• **Problem requirements**:
Taking the line with "- H+ [periplasm] + Lactose" as the first and the line with "- L-Cysteate [periplasm]" as the last, set down exactly every line in that range from the entries below, and no more.

%%

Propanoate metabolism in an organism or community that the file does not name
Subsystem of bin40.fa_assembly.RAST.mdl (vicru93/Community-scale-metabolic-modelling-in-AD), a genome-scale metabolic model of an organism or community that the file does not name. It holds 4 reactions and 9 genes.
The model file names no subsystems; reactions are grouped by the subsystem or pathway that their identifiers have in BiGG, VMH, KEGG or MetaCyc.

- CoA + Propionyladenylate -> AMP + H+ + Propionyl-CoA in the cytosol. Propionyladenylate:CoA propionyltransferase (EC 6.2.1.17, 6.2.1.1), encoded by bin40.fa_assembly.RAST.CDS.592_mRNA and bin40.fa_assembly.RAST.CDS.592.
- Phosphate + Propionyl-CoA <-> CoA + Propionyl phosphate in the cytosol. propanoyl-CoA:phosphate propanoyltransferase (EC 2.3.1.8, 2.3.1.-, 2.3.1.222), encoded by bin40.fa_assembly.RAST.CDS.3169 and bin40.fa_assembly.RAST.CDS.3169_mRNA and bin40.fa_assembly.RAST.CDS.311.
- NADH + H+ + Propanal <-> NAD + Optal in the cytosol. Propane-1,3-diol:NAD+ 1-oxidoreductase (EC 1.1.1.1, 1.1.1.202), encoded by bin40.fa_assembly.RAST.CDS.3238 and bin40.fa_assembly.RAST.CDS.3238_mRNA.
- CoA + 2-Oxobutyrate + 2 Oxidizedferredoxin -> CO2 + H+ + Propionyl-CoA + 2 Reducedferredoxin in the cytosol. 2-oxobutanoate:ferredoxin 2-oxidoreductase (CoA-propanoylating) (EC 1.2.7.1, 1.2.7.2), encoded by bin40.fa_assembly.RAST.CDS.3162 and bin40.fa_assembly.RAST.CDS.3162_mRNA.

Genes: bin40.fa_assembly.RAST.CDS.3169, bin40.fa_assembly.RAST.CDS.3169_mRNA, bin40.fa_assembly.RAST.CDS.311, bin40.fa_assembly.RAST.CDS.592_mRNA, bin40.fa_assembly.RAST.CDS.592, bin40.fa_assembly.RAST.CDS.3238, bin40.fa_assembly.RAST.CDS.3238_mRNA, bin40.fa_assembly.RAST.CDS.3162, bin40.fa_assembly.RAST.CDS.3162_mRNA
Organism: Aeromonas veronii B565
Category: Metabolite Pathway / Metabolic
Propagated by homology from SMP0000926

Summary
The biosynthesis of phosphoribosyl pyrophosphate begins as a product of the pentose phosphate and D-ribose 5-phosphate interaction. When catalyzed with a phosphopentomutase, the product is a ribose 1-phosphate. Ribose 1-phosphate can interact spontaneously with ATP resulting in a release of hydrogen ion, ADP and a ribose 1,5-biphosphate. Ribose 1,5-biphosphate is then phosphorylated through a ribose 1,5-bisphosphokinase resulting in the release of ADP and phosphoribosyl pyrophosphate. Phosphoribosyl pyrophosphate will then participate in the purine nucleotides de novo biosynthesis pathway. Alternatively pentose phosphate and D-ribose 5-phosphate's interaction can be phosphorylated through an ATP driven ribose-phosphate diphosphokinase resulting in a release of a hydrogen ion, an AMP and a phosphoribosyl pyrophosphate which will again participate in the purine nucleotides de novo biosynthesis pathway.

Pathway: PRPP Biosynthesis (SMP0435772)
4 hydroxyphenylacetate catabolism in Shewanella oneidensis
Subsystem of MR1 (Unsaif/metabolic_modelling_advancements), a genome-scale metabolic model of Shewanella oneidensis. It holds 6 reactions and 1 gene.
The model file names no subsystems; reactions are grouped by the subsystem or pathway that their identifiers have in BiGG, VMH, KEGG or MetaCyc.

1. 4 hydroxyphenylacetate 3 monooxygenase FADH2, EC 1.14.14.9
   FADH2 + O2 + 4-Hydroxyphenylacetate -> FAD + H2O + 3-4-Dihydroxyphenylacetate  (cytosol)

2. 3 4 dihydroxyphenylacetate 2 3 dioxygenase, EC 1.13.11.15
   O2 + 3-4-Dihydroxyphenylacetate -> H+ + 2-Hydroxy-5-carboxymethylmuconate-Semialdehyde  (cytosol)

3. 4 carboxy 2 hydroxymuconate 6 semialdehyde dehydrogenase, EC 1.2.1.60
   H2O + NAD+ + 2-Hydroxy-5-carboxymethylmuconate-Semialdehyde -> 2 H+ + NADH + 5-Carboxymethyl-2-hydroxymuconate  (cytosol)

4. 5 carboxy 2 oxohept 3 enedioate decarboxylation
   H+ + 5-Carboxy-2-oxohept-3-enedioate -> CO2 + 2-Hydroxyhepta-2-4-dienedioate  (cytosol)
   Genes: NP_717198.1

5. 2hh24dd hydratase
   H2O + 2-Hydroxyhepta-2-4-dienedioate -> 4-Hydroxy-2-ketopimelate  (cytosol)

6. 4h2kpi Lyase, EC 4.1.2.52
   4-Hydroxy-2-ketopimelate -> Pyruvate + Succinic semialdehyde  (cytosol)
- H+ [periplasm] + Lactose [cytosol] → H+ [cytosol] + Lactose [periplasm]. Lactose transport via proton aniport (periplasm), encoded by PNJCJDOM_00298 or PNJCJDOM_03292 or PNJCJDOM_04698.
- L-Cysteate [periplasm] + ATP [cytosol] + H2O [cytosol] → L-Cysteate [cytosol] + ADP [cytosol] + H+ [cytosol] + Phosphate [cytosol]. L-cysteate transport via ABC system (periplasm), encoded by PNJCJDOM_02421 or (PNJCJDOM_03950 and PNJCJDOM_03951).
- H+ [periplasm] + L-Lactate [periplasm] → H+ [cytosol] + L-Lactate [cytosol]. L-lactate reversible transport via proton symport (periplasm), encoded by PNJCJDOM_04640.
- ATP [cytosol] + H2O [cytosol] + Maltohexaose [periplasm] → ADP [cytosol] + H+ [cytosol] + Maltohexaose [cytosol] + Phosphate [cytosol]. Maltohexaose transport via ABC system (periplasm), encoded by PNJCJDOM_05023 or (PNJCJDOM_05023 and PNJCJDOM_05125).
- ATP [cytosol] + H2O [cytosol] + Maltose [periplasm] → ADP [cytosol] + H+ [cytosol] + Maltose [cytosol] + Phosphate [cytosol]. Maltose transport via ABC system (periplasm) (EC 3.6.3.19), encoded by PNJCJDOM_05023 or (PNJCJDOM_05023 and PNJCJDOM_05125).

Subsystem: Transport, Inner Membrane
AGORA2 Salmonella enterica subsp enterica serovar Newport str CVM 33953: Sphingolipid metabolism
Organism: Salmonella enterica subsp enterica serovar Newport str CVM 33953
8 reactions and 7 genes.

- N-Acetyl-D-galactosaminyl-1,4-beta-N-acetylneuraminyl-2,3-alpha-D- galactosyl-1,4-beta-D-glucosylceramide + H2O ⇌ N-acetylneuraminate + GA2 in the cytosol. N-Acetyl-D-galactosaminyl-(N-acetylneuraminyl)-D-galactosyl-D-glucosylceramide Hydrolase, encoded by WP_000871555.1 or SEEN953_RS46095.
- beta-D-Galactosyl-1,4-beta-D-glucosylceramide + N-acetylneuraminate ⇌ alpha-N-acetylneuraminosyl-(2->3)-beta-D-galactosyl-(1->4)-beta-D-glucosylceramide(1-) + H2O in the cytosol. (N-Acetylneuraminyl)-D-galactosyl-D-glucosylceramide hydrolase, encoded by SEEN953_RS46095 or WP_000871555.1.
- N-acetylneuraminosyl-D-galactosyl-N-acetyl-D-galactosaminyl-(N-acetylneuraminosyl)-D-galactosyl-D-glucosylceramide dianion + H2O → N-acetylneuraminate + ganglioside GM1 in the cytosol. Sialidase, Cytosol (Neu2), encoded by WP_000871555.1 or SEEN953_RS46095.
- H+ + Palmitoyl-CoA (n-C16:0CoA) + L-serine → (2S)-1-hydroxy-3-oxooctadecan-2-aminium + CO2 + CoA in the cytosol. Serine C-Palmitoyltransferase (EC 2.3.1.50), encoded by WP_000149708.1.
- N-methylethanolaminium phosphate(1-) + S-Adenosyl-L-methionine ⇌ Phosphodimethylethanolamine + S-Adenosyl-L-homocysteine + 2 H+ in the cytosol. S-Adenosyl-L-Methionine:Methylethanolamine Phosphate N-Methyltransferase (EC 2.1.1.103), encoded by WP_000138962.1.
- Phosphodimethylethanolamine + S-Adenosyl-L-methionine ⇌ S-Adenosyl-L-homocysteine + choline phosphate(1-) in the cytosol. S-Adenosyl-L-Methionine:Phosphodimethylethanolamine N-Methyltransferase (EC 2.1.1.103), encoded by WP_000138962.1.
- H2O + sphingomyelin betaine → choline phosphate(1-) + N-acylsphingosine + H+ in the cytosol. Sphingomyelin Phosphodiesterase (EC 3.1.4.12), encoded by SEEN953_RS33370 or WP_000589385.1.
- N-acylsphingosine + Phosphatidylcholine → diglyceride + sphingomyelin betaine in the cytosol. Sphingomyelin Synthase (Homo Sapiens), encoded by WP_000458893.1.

%%

• **Response**:
- H+ [periplasm] + Lactose [cytosol] → H+ [cytosol] + Lactose [periplasm]. Lactose transport via proton aniport (periplasm), encoded by PNJCJDOM_00298 or PNJCJDOM_03292 or PNJCJDOM_04698.
- L-Cysteate [periplasm] + ATP [cytosol] + H2O [cytosol] → L-Cysteate [cytosol] + ADP [cytosol] + H+ [cytosol] + Phosphate [cytosol]. L-cysteate transport via ABC system (periplasm), encoded by PNJCJDOM_02421 or (PNJCJDOM_03950 and PNJCJDOM_03951).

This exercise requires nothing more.